Au vu des résultats…….RELIQUE OU ICÔNE ?
Un envoyé spécial du quotidien milanais a rapporté dans il Giorno l'ambiance de quasi-comédie dans laquelle avait baigné la conférence de presse du 13 octobre 1988, au cours de laquelle le cardinal Anastasio Ballestrero, archevêque de Turin et custode du linceul, était censé annoncer une bien mauvaise nouvelle pour l'Eglise (le résultat par la datation au radiocarbone). Le texte officiel de sa déclaration mérite d'être cité :
" Ce document précise que l'intervalle de date calibré assigné au tissu du suaire, avec un taux de certitude de 95 %, se situe entre 1260 et 1390 après Jésus-Christ. " En remettant à la science l'appréciation de ces résultats, l'Eglise reconfirme son respect et sa vénération pour cette vénérable icône du Christ. ( ... ) "
Tout scientifique note que l'utilisation du mot " certitude " est erronée. C'est l'expression " intervalle de confiance de 95 % " qui est adaptée. Un " taux de certitude de 95 % " n'a pas de sens... La certitude, c'est 100 %. 95 %, c'est une probabilité ou une confiance.
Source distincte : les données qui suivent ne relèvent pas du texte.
- 1-aminoethyl(benzylcarbamothioyl)phosphinic acid; Homo sapiens, Rattus norvegicus, Sus scrofa [Grzywa 2010a]
- 1-aminoethyl(phenethylcarbamothioyl)phosphinic acid; Sus scrofa, Homo sapiens, Rattus norvegicus [Grzywa 2008, Zhang 2008b, Grzywa 2010a]
- 1-aminoethylphosphonic acid mono-(2,3,5-trimethylphenyl) ester; Sus scrofa [Grzywa 2010b]
- 1-aminoethylphosphonic acid mono-(4-ethylphenyl) ester; Sus scrofa [Grzywa 2010b]
- 1-aminoethylphosphonic acid mono-(4-tert-butylphenyl) ester; Sus scrofa [Grzywa 2010b]
- 1-aminohexyl(4-methoxyphenethylcarbamothioyl)phosphinic acid; Sus scrofa [Grzywa 2008]
- 1-aminohexyl(phenethylcarbamothioyl)phosphinic acid; Sus scrofa [Grzywa 2008]
- 1-aminohexylphosphonic acid monophenyl ester; Sus scrofa [Grzywa 2010b]
- 1-aminopentyl(2-(methoxycarbonyl)benzylcarbamothioyl)phosphinic acid; Homo sapiens, Rattus norvegicus, Sus scrofa [Grzywa 2010a]
- 1-aminopentyl(3-(methylthio)propylcarbamothioyl)phosphinic acid; Homo sapiens, Rattus norvegicus, Sus scrofa [Grzywa 2010a]
- 1-aminopentyl(4-methoxybenzylcarbamothioyl)phosphinic acid; Homo sapiens, Rattus norvegicus, Sus scrofa [Zhang 2008b, Grzywa 2010a]
- 1-aminopentyl(benzylcarbamothioyl)phosphinic acid; Homo sapiens, Rattus norvegicus, Sus scrofa [Grzywa 2010a]
- 1-aminopentyl(phenethylcarbamothioyl)phosphinic acid; Homo sapiens, Rattus norvegicus, Sus scrofa [Zhang 2008b, Grzywa 2010a]
- 1-aminopentylphosphonic acid mono-(2,5-dimethylphenyl) ester; Sus scrofa [Grzywa 2010b]
- 1-aminopentylphosphonic acid mono-(3,4-dimethylphenyl) ester; Sus scrofa [Grzywa 2010b]
- 1-aminopentylphosphonic acid mono-(4-carboxyphenyl) ester; Sus scrofa [Grzywa 2010b]
- 1-aminopentylphosphonic acid mono-(4-methoxyphenyl) ester; Sus scrofa [Grzywa 2010b]
- 1-aminopentylphosphonic acid mono-(4-methylphenyl) ester; Sus scrofa [Grzywa 2010b]
- 1-aminopentylphosphonic acid monophenyl ester; Sus scrofa [Grzywa 2010b]
- 1-aminopropyl(3-(methylthio)propylcarbamothioyl)phosphinic acid; Homo sapiens, Rattus norvegicus, Sus scrofa [Grzywa 2010a]
- 1-aminopropylphosphonic acid mono-(2,5-dimethylphenyl) ester; Sus scrofa [Grzywa 2010b]
- 1-aminopropylphosphonic acid mono-(3,4-dimethylphenyl) ester; Sus scrofa [Grzywa 2010b]
- 1-aminopropylphosphonic acid mono-(4-carboxyphenyl) ester; Sus scrofa [Grzywa 2010b]
- 1-aminopropylphosphonic acid mono-(4-methylphenyl) ester; Sus scrofa [Grzywa 2010b]
- 1-aminopropylphosphonic acid mono-(4-tert-butylphenyl) ester; Sus scrofa [Grzywa 2010b]
- 1-methyl cyclohexan bestatin (i.e. BE15, strong inhibition); Homo sapiens [Saitoh 2006]
- 2',3-dinitro-3'-methoxy-flavone-8-acetic acid (75% inhibition at 1 mM); Homo sapiens [Bauvois 2003]
- 2',3-dinitro-5'-methoxy-flavone-8-acetic acid (80% inhibition at 1 mM); Homo sapiens [Bauvois 2003]
- 2',3-dinitroflavone-8-acetic acid; Homo sapiens [Mina-Osorio 2008]
- 2',3-dinitroflavone-8-acetic acid (reversible, competitive, selective, potent, and noncytotoxic inhibitor, 88% inhibition at 1 mM); Homo sapiens [Bauvois 2003]
- 2'-nitro-flavone-8-acetic acid (highly cytotoxic, 83% inhibition at 1 mM); Homo sapiens [Bauvois 2003]
- 2(S)-amino-5-methylpentanal; Homo sapiens [Bauvois 2006]
- 2(S)-benzyl-3-[hydroxy(1'(R)-aminoethyl)phosphinyl]propanoyl-L-3-iodotyrosine ([125I]-isotope, i.e. [125I]RB 129, highly potent and selective inhibitor, radiolabeled, study of binding properties and kinetics); Rattus norvegicus, Sus scrofa [Noble 2000]
- 2(S)-benzyl-3-[hydroxy(1'(R)-aminoethyl)phosphinyl]propanoyl-L-3-iodotyrosine (iodinated RB129); Rattus norvegicus [Jardinaud 2004]
- 2,2'-bipyridine (90% inhibition at 5 mM); Homo sapiens [McClellan 1980]
- 2,2'-dipyridyl; Sus scrofa [Nam 2010]
- 2,2'-dipyridyl (isozyme APN1); Bombyx mori [Adang 2004]
- 2,4-dihydroxy-6-phenethylbenzoic acid methyl ester (22.8% inhibition at 0.03 mM); Homo sapiens [Morikawa 2008b]
- 2,6-dihydroxy-4-methoxydihydrochalcone (14.8% inhibition at 0.03 mM); Homo sapiens [Morikawa 2008b]
- 2-(1-ethylcyclopentyl)ethanamine-CO-Tyr-Ile-His-Pro-Phe-OH (low potency inhibitor); Homo sapiens [Lukaszuk 2008]
- 2-([[(3S)-2,6-dioxo-3-[[(3,4,5-trimethoxyphenyl)carbonyl]amino]piperidin-1-yl]acetyl]amino)propaneperoxoic acid; Homo sapiens [Zhang 2008b]
- 2-[[(1-amino-3-methylbutyl)(hydroxy)phosphoryl]amino]-4-methylpentanoic acid; Homo sapiens [Zhang 2008b]
- 2-[[(1-amino-3-methylbutyl)(hydroxy)phosphoryl]methyl]-4-methylpentanoic acid; Homo sapiens [Zhang 2008b]
- 2-[[(1-amino-3-methylbutyl)hydroxyphosphinyl]methyl]-4-methylpentanoic acid ((R)-isomer and 1:1 ratio of the 2 diastereomers); Sus scrofa [Grembecka 2003]
- 2-[[(1-amino-3-phenylpropyl)(hydroxy)phosphoryl]methyl]-4-methylpentanoic acid; Homo sapiens [Zhang 2008b]
- 2-[[(1-amino-4-phenylbutyl)hydroxyphosphinyl]methyl]-3-(4-hydroxyphenyl)propionic acid; Sus scrofa [Grembecka 2003]
- 2-[[(1-amino-4-phenylbutyl)hydroxyphosphinyl]methyl]-3-phenylpropionic acid; Sus scrofa [Grembecka 2003]
- 2-[[(1-amino-4-phenylbutyl)hydroxyphosphinyl]methyl]-4-methylpentanoic acid; Sus scrofa [Grembecka 2003]
- 2-amino-1,4-dihydroisoquinolin-3(2H)-one; Homo sapiens [Zhang 2008b]
- 2-amino-1,4-dihydrophenanthren-3(2H)-one hydrochloride; Homo sapiens [Zhang 2008b]
- 2-amino-2-phenylethanethiol (IC50: 25 nM); Homo sapiens [Xu 2005]
- 2-amino-3-(benzyloxy)propane-1-thiol (IC50: 56 nM); Homo sapiens [Xu 2005]
- 2-amino-3-(methylsulfanyl)propane-1-thiol (IC50: 20 nM); Homo sapiens [Xu 2005]
- 2-amino-3-(methylsulfinyl)propane-1-thiol (IC50: 21 nM); Homo sapiens [Xu 2005]
- 2-amino-3-(tert-butylsulfanyl)propane-1-thiol (IC50: 40 nM); Homo sapiens [Xu 2005]
- 2-amino-3-cyclohexylpropane-1-thiol (IC50: 45 nM); Homo sapiens [Xu 2005]
- 2-amino-3-phenylpropane-1-thiol (IC50: 30 nM); Homo sapiens [Xu 2005]
- 2-amino-4-(methylsulfanyl)butane-1-thiol (IC50: 11 nM); Homo sapiens [Xu 2005]
- 2-amino-4-(methylsulfinyl)butane-1-thiol (IC50: 20 nM); Homo sapiens [Xu 2005]
- 2-amino-4-methylpentane-1-thiol (IC50: 22 nM); Homo sapiens [Xu 2005]
- 2-amino-4-methylsulfanyl-butane-1-thiol; Rattus norvegicus [Noble 2000]
- 2-amino-4-methylsulfonyl-butane-thiol (selective inhibitor of APN); Rattus norvegicus [Padia 2010]
- 2-amino-N-[(2R)-2-amino-3-phenylpropyl]acetamide hydrochloride; Sus scrofa [Shang 2008b]
- 2-cinnamamido-4-(3-nitrophenylamino)-4-oxobutanoic acid; Sus scrofa [Liu 2009a]
- 2-cinnamamido-4-(4-nitrophenylamino)-4-oxobutanoic acid; Sus scrofa [Liu 2009a]
- 2-cinnamamido-4-(dodecylamino)-4-oxobutanoic acid; Sus scrofa [Liu 2009a]
- 2-cinnamamido-4-(hexylamino)-4-oxobutanoic acid; Sus scrofa [Liu 2009a]
- 2-cinnamamido-4-(isopropylamino)-4-oxobutanoic acid; Sus scrofa [Liu 2009a]
- 2-cinnamamido-4-(naphthalene-1-ylamino)-4-oxobutanoic acid; Sus scrofa [Liu 2009a]
- 2-cinnamamido-4-(octylamino)-4-oxobutanoic acid; Sus scrofa [Liu 2009a]
- 2-cinnamamido-4-oxo-4-(pentylamino) butanoic acid; Sus scrofa [Liu 2009a]
- 2-cinnamamido-4-oxo-4-(phenylamino) butanoic acid; Sus scrofa [Liu 2009a]
- 2-cinnamamido-4-oxo-4-(propylamino) butanoic acid; Sus scrofa [Liu 2009a]
- 2-cinnamamido-N1-hydroxy-N4-(3-nitrophenyl)succinamide; Sus scrofa [Liu 2009a]
- 2-cinnamamido-N1-hydroxy-N4-(4-nitrophenyl)succinamide; Sus scrofa [Liu 2009a]
- 2-cinnamamido-N1-hydroxy-N4-(naphthalene-1-yl)succinamide; Sus scrofa [Liu 2009a]
- 2-cinnamamido-N1-hydroxy-N4-isopropylsuccinamide; Sus scrofa [Liu 2009a]
- 2-cinnamamido-N1-hydroxy-N4-octylsuccinamide; Sus scrofa [Liu 2009a]
- 2-cinnamamido-N1-hydroxy-N4-pentylsuccinamide; Sus scrofa [Liu 2009a]
- 2-cinnamamido-N1-hydroxy-N4-phenylsuccinamide; Sus scrofa [Liu 2009a]
- 2-cinnamamido-N1-hydroxy-N4-propylsuccinamide; Sus scrofa [Liu 2009a]
- 2-cinnamamido-N4-dodecyl-N1-hydroxysuccinamide; Sus scrofa [Liu 2009a]
- 2-cinnamamido-N4-hexyl-N1-hydroxysuccinamide; Sus scrofa [Liu 2009a]
- 2-hydroxy-1,4-dihydroisoquinolin-3(2H)-one; Homo sapiens [Zhang 2008b]
- 2-mercaptoethane sulfonic acid (80% residual activity at 10 mM); Homo sapiens [Hausheer 2011]
- 2-mercaptoethanol (21.6% inhibition at 10 mM; 78.4% residual activity in the presence of 10 mM); Bos taurus [Migita 2006]
- 2-{[(1-aminoethyl)(hydroxy)phosphoryl]methyl}decanoic acid; Homo sapiens [Zhang 2008b]
- 3,3'-dinitro-4'-methoxy-flavone-8-acetic acid (61% inhibition at 1 mM); Homo sapiens [Bauvois 2003]
- 3,3'-dinitroflavone-8-acetic acid (44% inhibition at 1 mM); Homo sapiens [Bauvois 2003]
- 3,4'-dinitroflavone-8-acetic acid (63% inhibition at 1 mM); Homo sapiens [Bauvois 2003]
- 3,4-dihydronaphthalen-2(1H)-one; Homo sapiens [Zhang 2008b]
- 3-(hydroperoxy(hydroxy)phosphino)-1,2,3,4-tetrahydronaphthalen-2-amine; Homo sapiens [Zhang 2008b]
- 3-[(1-amino-3-methylbutyl)(hydroxy)phosphoryl]propanoic acid; Homo sapiens [Zhang 2008b]
- 3-[(1-amino-3-methylbutyl)hydroxyphosphinyl]-propionic acid; Sus scrofa [Grembecka 2003]
- 3-[(1-amino-3-phenylpropyl)(hydroxy)phosphoryl]-2-(4-hydroxybenzyl)propanoic acid; Homo sapiens, Neisseria meningitidis [Zhang 2008b, Weglarz-Tomczak 2013]
- 3-[(1-amino-3-phenylpropyl)(hydroxy)phosphoryl]-2-benzylpropanoic acid; Homo sapiens, Neisseria meningitidis [Zhang 2008b, Weglarz-Tomczak 2013]
- 3-[(1-aminoethyl)(hydroxy)phosphoryl]-2-methylpropanoic acid; Homo sapiens [Zhang 2008b]
- 3-amino-1,2,3,4-tetrahydronaphthalene-2-carbohydroxamic acid; Sus scrofa [Albrecht 2006]
- 3-amino-1,2,3,4-tetrahydronaphthalene-2-phosphonic acid; Sus scrofa [Albrecht 2006]
- 3-amino-1-(2-phenylethyl)-3,4-dihydronaphthalen-2(1H)-one hydrochloride; Homo sapiens [Zhang 2008b]
- 3-amino-1-hydroxypropan-2-one derivatives; Homo sapiens [Bauvois 2006]
- 3-amino-2-(2-hydroxyphenyl)-4-oxo-4H-1-benzopyran-8-acetic acid methoxymethyl ester (highly cytotoxic, 19% inhibition at 1 mM); Homo sapiens [Bauvois 2003]
- 3-amino-2-hydroxypropionaldehyde derivatives; Homo sapiens [Bauvois 2006]
- 3-amino-2-tetralone; Sus scrofa [Albrecht 2006]
- 3-amino-2-tetralone derivatives; Homo sapiens [Bauvois 2006]
- 3-amino-2-tetralone derivatives (Ki: 0.000020 - 0.03 mM, not inhibitory or poor inhibitors to EC 3.4.11.7, EC 3.4.11.6, EC 3.4.11.1); Sus scrofa [Schalk 1994]
- 3-amino-2-tetralones; Homo sapiens [Xu 2005]
- 3-amino-3,4-dihydro-1H-naphthalen-2-one O-(2-phenylethyl)oxime; Sus scrofa [Albrecht 2006]
- 3-amino-3,4-dihydro-1H-naphthalen-2-one O-(3-phenylpropyl)oxime; Sus scrofa [Albrecht 2006]
- 3-amino-3,4-dihydro-1H-naphthalen-2-one O-(4-phenylbutyl)oxime; Sus scrofa [Albrecht 2006]
- 3-amino-3,4-dihydro-1H-naphthalen-2-one O-(5-phenylpentyl)oxime; Sus scrofa [Albrecht 2006]
- 3-amino-3,4-dihydro-1H-naphthalen-2-one O-benzyloxime; Sus scrofa [Albrecht 2006]
- 3-amino-3,4-dihydro-1H-naphthalen-2-one O-methyloxime; Sus scrofa [Albrecht 2006]
- 3-amino-3,4-dihydro-1H-naphthalen-2-one oxime; Sus scrofa [Albrecht 2006]
- 3-amino-3,4-dihydroquinolin-2(1H)-one hydrochloride; Homo sapiens [Zhang 2008b]
- 3-amino-flavone-8-acetic acid (33% inhibition at 1 mM); Homo sapiens [Bauvois 2003]
- 3-amino-N-[(2R)-2-amino-3-phenylpropyl]propionamide hydrochloride; Sus scrofa [Shang 2008b]
Drug group: alpha2-Adrenergic receptor antagonist
KEGG drug group DG01460

## Class
Cardiovascular agent
DG01466  Adrenergic receptor antagonist
DG01465  alpha-Adrenergic receptor antagonist

## Members
Yohimbine
D08685  Yohimbine (DCF)
D06671  Yohimbine hydrochloride (USP)
Chlorpromazine
D00270  Chlorpromazine (USP/INN)
D00789  Chlorpromazine hydrochloride (JP19/USP)  <JP/US>
D03274  Chlorpromazine hibenzate (JAN)
D04034  Chlorpromazine phenolphthalinate (JAN)  <JP>
D09819  Chlorpromazine tannate (JAN)
Mianserin
D08216  Mianserin (INN)
D01358  Mianserin hydrochloride (JAN/USAN)  <JP>
Mirtazapine
D00563  Mirtazapine (JAN/USP/INN)  <JP/US>
D11056  Mirtazapine hydrate (JAN)
Setiptiline
D08511  Setiptiline (INN)
D02034  Setiptiline maleate (JAN)  <JP>
D02569  Sunepitron hydrochloride (USAN)
D02972  Aptazapine maleate (USAN)
D03002  Atipamezole (USAN/INN)
D03672  Delequamine hydrochloride (USAN)
D04223  Fluparoxan hydrochloride (USAN)
D04514  Imiloxan hydrochloride (USAN)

Comment, sur le plan scientifique, au lieu de s'en tenir à l'annonce stricte du résultat de la datation au C14 du linceul, le custode peut-il, de son propre mouvement, en venir, contre toute raison, à qualifier d'icône une pièce archéologique qu'aucun scientifique n'a jamais qualifiée d'icône et qui ne saurait en être une sans preuve ? Comment, sur le plan religieux, peut-il parler de " culte d'une icône " au risque de friser l'idolâtrie, ce culte des " images " qui semble si déplacé en la circonstance ?
Au vu des résultats scientifiques établis avant cette datation, l'observateur ne pouvait que se demander pourquoi diable l'Eglise confiait le " culte " d'une telle " relique " à un homme d'Eglise qui croyait si peu à l'éventualité de son authenticité.